36) The Magnificent Ambersons (1942), directed by Orson Welles.

Many of the elements of Citizen Kane which you know and love – the lifestyles of the rich and famous, deep focus, the lovechildren of tracking shots and crane shots, the protagonist you don’t like at all – are back for more in The Magnificent Ambersons, and ever so much more so. At a ball early in the film, the camera winds and falls for ages before finally settling on its targets. It’s a stunning shot; apparently, it was supposed to be even more stunning, but it was one of the pieces of the movie that the studio got its hands on. Like Greed, The Magnificent Ambersons is at least as famous for having been obliterated in the editing room by the studio as it is for being a brilliant movie of its own accord.

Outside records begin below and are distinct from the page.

A KEGG organism pathway
Organism: Leptonychotes weddellii (Weddell seal) (Eukaryotes > Animals > Mammals > Carnivora)

## Interactions and regulation (reference wiring, genes placed by orthology)
* Triiodothyronine indirectly inhibits PRKAA1 group (PRKAA1, PRKAA2, PRKAB1, PRKAB2, PRKAG1, PRKAG2, PRKAG3).
* PRKAA1 group indirectly inhibits L-Noradrenaline.
* L-Noradrenaline activates ADRB3.
* ADRB3 activates 102742813 [GNAS]/102743109 [GNAS].
* 102742813 [GNAS]/102743109 [GNAS] activates ADCY1 group (ADCY1, ADCY3, ADCY4, ADCY6, ADCY7, ADCY8, ADCY9, ADCY10, 102729355 [ADCY4], 102742249 [ADCY10]).
* ADCY1 group activates 3',5'-Cyclic AMP.
* 3',5'-Cyclic AMP activates PRKACB/PRKACA.
* PRKACB/PRKACA activates PLIN1, LIPE, CREB1 group (CREB1, CREB3L2, CREB3, CREB3L4, CREB3L3, CREB3L1), KDM3B/KDM3A and MAP3K5 by phosphorylation.
* MAP3K5 activates MAP2K3 by phosphorylation.
* MAP2K3 activates MAPK12 group (MAPK12, MAPK11, MAPK14, MAPK13) by phosphorylation.
* MAPK12 group activates PPARGC1A and ATF2 by phosphorylation.
* PPARGC1A induces expression of UCP1.
* ATF2 induces expression of PPARGC1A, FGF21, ZNF516 and UCP1.
* ZNF516 binds KDM1A.
* KDM3B/KDM3A binds SMARCA4 group (SMARCA4, SMARCB1, SMARCC2, SMARCC1, SMARCD1, SMARCD2, SMARCD3, SMARCE1, ACTG1, ACTB, ACTL6A, ARID1B, ARID1A, DPF1, 102725640 [SMARCE1]) and PPARG.
* KDM3B/KDM3A induces expression of UCP1.
* SMARCA4 group binds PPARG.
* CREB1 group induces expression of ZNF516 and UCP1.
* PLIN1 acts indirectly on LIPE.
* Anandamide activates CNR1.
* CNR1 inhibits ADCY1 group.
* 2-Arachidonoylglycerol activates CNR1.
* 102749527 [PRDM16] binds ZNF516 and KDM1A.
* Nicotine indirectly inhibits PRKAA1 group.
* Estradiol-17beta indirectly inhibits PRKAA1 group.
* GCG indirectly inhibits PRKAA1 group.
* 102725942 [BMP8] indirectly inhibits PRKAA1 group.
* Fatty acid activates UCP1.
* FGF21 activates FGFR1.
* FGFR1 activates FRS2.
* FRS2 activates GRB2.
* GRB2 activates SOS2/SOS1.
* SOS2/SOS1 activates HRAS group (HRAS, KRAS, NRAS, 115936553 [HRAS]).
* HRAS group indirectly activates RPS6KA6/RPS6KA3/RPS6KA1.
* RPS6KA6/RPS6KA3/RPS6KA1 inhibits TSC1/TSC2 by phosphorylation.
* TSC1/TSC2 inhibits RHEB.
* RHEB activates RPTOR, MTOR and MLST8.
* MTOR binds MLST8.
* MTOR activates RPS6KB2/RPS6KB1 by phosphorylation.
* RPS6KB2/RPS6KB1 activates 102729427 [RP-S6e] by phosphorylation.
* 102729427 [RP-S6e] induces expression of UCP1 and FGF21.
* RPTOR binds MTOR.
* KLB binds FGFR1.
* INTS3 activates 3',5'-Cyclic GMP.
* 3',5'-Cyclic GMP activates PRKG2.
* PRKG2 activates PLIN1, LIPE and MAPK12 group by phosphorylation.
* AKT1S1 inhibits RPTOR and MTOR.

## Genes
* SDHA (102741714): succinate dehydrogenase [ubiquinone] flavoprotein subunit, mitochondrial [K00234; EC 1.3.5.1]
* SDHB (102748861): succinate dehydrogenase [ubiquinone] iron-sulfur subunit, mitochondrial [K00235; EC 1.3.5.1]
* 102727267: succinate dehydrogenase cytochrome b560 subunit, mitochondrial-like [K00236]
* SDHC (102736830): succinate dehydrogenase cytochrome b560 subunit, mitochondrial isoform X1 [K00236]
* SDHD (102741370): succinate dehydrogenase [ubiquinone] cytochrome b small subunit, mitochondrial isoform X1 [K00237]
* UQCRFS1 (102733727): cytochrome b-c1 complex subunit Rieske, mitochondrial [K00411; EC 7.1.1.8]
* CYTB (4355831): cytochrome b [K00412]
* CYC1 (102743128): cytochrome c1, heme protein, mitochondrial [K00413]
* UQCRC1 (102730420): cytochrome b-c1 complex subunit 1, mitochondrial isoform X1 [K00414]
* UQCRC2 (102744846): cytochrome b-c1 complex subunit 2, mitochondrial [K00415]
* 102735630: cytochrome b-c1 complex subunit 6, mitochondrial [K00416]
* 115939220: cytochrome b-c1 complex subunit 6, mitochondrial-like [K00416]
* 102737931: cytochrome b-c1 complex subunit 7 [K00417]
* 102738291: LOW QUALITY PROTEIN: cytochrome b-c1 complex subunit 7-like [K00417]
* UQCRQ (102748757): cytochrome b-c1 complex subunit 8 [K00418]
* UQCR10 (102750828): cytochrome b-c1 complex subunit 9 [K00419]
* UQCR11 (102731913): cytochrome b-c1 complex subunit 10 [K00420]
* MGLL (102731332): monoglyceride lipase [K01054; EC 3.1.1.23]
* ACSL5 (102732797): long-chain-fatty-acid--CoA ligase 5 [K01897; EC 6.2.1.3]
* ACSL1 (102735593): long-chain-fatty-acid--CoA ligase 1 isoform X1 [K01897; EC 6.2.1.3]
* ACSL4 (102736983): long-chain-fatty-acid--CoA ligase 4 [K01897; EC 6.2.1.3]
* ACSL3 (102740809): long-chain-fatty-acid--CoA ligase 3 isoform X1 [K01897; EC 6.2.1.3]
* ACSL6 (102751204): long-chain-fatty-acid--CoA ligase 6 [K01897; EC 6.2.1.3]
* ATP8 (4355827): ATP synthase F0 subunit 8 [K02125]
* ATP6 (4355826): ATP synthase F0 subunit 6 [K02126]
* ATP5PB (102741667): ATP synthase F(0) complex subunit B1, mitochondrial [K02127]
* 102749655: ATP synthase F(0) complex subunit B1, mitochondrial-like [K02127]
* ATP5MC1 (102737210): ATP synthase F(0) complex subunit C1, mitochondrial [K02128]
* 102738284: ATP synthase F(0) complex subunit C2, mitochondrial [K02128]
* ATP5MC2 (102738632): ATP synthase F(0) complex subunit C2, mitochondrial isoform X1 [K02128]
* ATP5MC3 (102748087): ATP synthase F(0) complex subunit C3, mitochondrial [K02128]
* ATP5ME (102749437): F-type H+-transporting ATPase subunit e [K02129]
* 102726045: ATP synthase-coupling factor 6, mitochondrial-like [K02131]
* 102729055: ATP synthase-coupling factor 6, mitochondrial-like [K02131]
* 102733178: ATP synthase-coupling factor 6, mitochondrial-like [K02131]
H2tex: Hydrogen transport via diffusion (extracellular to periplasm) | H2 [extracellular space] <-> H2 [periplasm] | several | - | WP_092731506.1 or WP_092733772.1 | -
Htex: Proton transport via diffusion (extracellular to periplasm) | H+ [extracellular space] <-> H+ [periplasm] | several | - | WP_092731506.1 or WP_092733772.1 | -
HYXNtex: Hypoxanthine transport via diffusion (extracellular to periplasm) | Hypoxanthine [extracellular space] <-> Hypoxanthine [periplasm] | several | - | WP_092731506.1 or WP_092733772.1 | -
ICITtex: Citrate transport via diffusion extracellular to periplasm | Isocitrate [extracellular space] <-> Isocitrate [periplasm] | several | - | - | -
IDONtex: L-idonate transport via diffusion (extracellular to periplasm) | L-Idonate [extracellular space] <-> L-Idonate [periplasm] | several | - | - | -
ILEtex: L-isoleucine transport via diffusion (extracellular to periplasm) | L-Isoleucine [extracellular space] <-> L-Isoleucine [periplasm] | several | - | WP_092731506.1 or WP_092733772.1 | -
INSTtex: Inositol transport via diffusion (extracellular to periplasm) | Myo-Inositol [extracellular space] <-> Myo-Inositol [periplasm] | several | - | - | -
Ktex: Potassium transport via diffusion (extracellular to periplasm) | Potassium [extracellular space] <-> Potassium [periplasm] | several | - | WP_092731506.1 or WP_092733772.1 | -
LALADGLUtex: L-alanyl-D-glutamate transport via diffusion (extracellular to periplasm) | L-alanine-D-glutamate [extracellular space] <-> L-alanine-D-glutamate [periplasm] | several | - | - | -
LALALGLUtex: L-alanyl-L-glutamate transport via diffusion (extracellular to periplasm) | L-alanine-L-glutamate [extracellular space] <-> L-alanine-L-glutamate [periplasm] | several | - | - | -
LEUtex: L-leucine transport via diffusion (extracellular to periplasm) | L-Leucine [extracellular space] <-> L-Leucine [periplasm] | several | - | WP_092731506.1 or WP_092733772.1 | -
L_LACtex: L-lactate transport via diffusion (extracellular to periplasm) | L-Lactate [extracellular space] <-> L-Lactate [periplasm] | several | - | - | -
MALtex: Malate transport via diffusion (extracellular to periplasm) | L-Malate [extracellular space] <-> L-Malate [periplasm] | several | - | - | -
MEOHtex: Methanol transport via diffusion (extracellular to periplasm) | Methanol [extracellular space] <-> Methanol [periplasm] | several | - | WP_092731506.1 or WP_092733772.1 | -
MG2tex: Magnesium (Mg+2) transport via diffusion (extracellular to periplasm) | Magnesium [extracellular space] <-> Magnesium [periplasm] | several | - | WP_092731506.1 or WP_092733772.1 | -
MNtex: Manganese (Mn+2) transport via diffusion (extracellular to periplasm) | Mn2+ [extracellular space] <-> Mn2+ [periplasm] | several | - | WP_092731506.1 or WP_092733772.1 | -
MOBDtex: Molybdate transport via diffusion (extracellular to periplasm) | Molybdate [extracellular space] <-> Molybdate [periplasm] | several | - | WP_092731506.1 or WP_092733772.1 | -
N2Otex: Nitrious oxide transport via diffusion (extracellular to periplasm) | Nitrous oxide [extracellular space] <-> Nitrous oxide [periplasm] | several | - | - | -
NAtex: Sodium transport via diffusion (extracellular to periplasm) | Sodium [extracellular space] <-> Sodium [periplasm] | several | - | WP_092731506.1 or WP_092733772.1 | -
NH4tex: Ammonia transport via diffusion (extracellular to periplasm) | Ammonium [extracellular space] <-> Ammonium [periplasm] | several | - | WP_092731506.1 or WP_092733772.1 or spontaneous | -
NI2tex: Nickel transport via diffusion (extracellular to periplasm) | Nickel [extracellular space] <-> Nickel [periplasm] | several | - | WP_092731506.1 or WP_092733772.1 | -
NO2tex: Nitrite transport via diffusion (extracellular to periplasm) | Nitrite [extracellular space] <-> Nitrite [periplasm] | several | - | WP_092731506.1 or WP_092733772.1 | -
NO3tex: Nitrate transport via diffusion (extracellular to periplasm) | Nitrate [extracellular space] <-> Nitrate [periplasm] | several | - | WP_092731506.1 or WP_092733772.1 | -
OCTAtex: Octanoate transport via diffusion (extracellular to periplasm) | Octanoate (n-C8:0) [extracellular space] <-> Octanoate (n-C8:0) [periplasm] | several | - | - | -
PItex: Phosphate transport via diffusion (extracellular to periplasm) | Phosphate [extracellular space] <-> Phosphate [periplasm] | several | - | WP_092731506.1 or WP_092733772.1 | -
PPAtex: Propionate transport via diffusion | Propionate (n-C3:0) [extracellular space] <-> Propionate (n-C3:0) [periplasm] | several | - | WP_092731506.1 or WP_092733772.1 | -
PROtex: L-proline transport via diffusion (extracellular to periplasm) | L-Proline [extracellular space] <-> L-Proline [periplasm] | several | - | - | -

In its own time, the movie was probably best regarded for Agnes Moorehead’s performance, which was right. Moorehead is Fanny, an old maid who’s been carrying a torch for the inventor and entrepreneur Eugene Morgan (Joseph Cotten). Her sister was the one Morgan was in love with, but of course her sister married another man instead, Morgan married another woman, and she’s been lost in the crossfire for two decades. Moorehead does not play the role with much tragedy, but instead with a brand of cynicism that is still not popular in female roles. Fanny is one of the few characters who does not defer lightly to George (Tim Holt, who plays a moron in this movie and thus allows me to give you that link), although George is, in response, perhaps as cruel to her as anyone else.

His primary object to spit venom on is not Fanny but Gene Morgan. George, as is so often the case with young rich people, cannot imagine a future any different from the present he knows, and so he lashes out at the man who introduces horseless carriages to Indiana. In one memorable sequence, George has Lucy (a shimmering Anne Baxter) in a sleigh with him; they pass by one of Gene’s automobiles stuck in the snow, George taunts the stuck passengers (and Gene), and then turns over his sleigh and has to get a ride back with the folks in the car. The car is a strong metaphor for George’s upcoming obsolescence, and in my view is one of the better metaphors in film history. How many times do we hear the phrase “gone the way of the horse and buggy?” George’s life, as he casts it, is an unironic desire to do just that, and to do so with as little poetry as possible.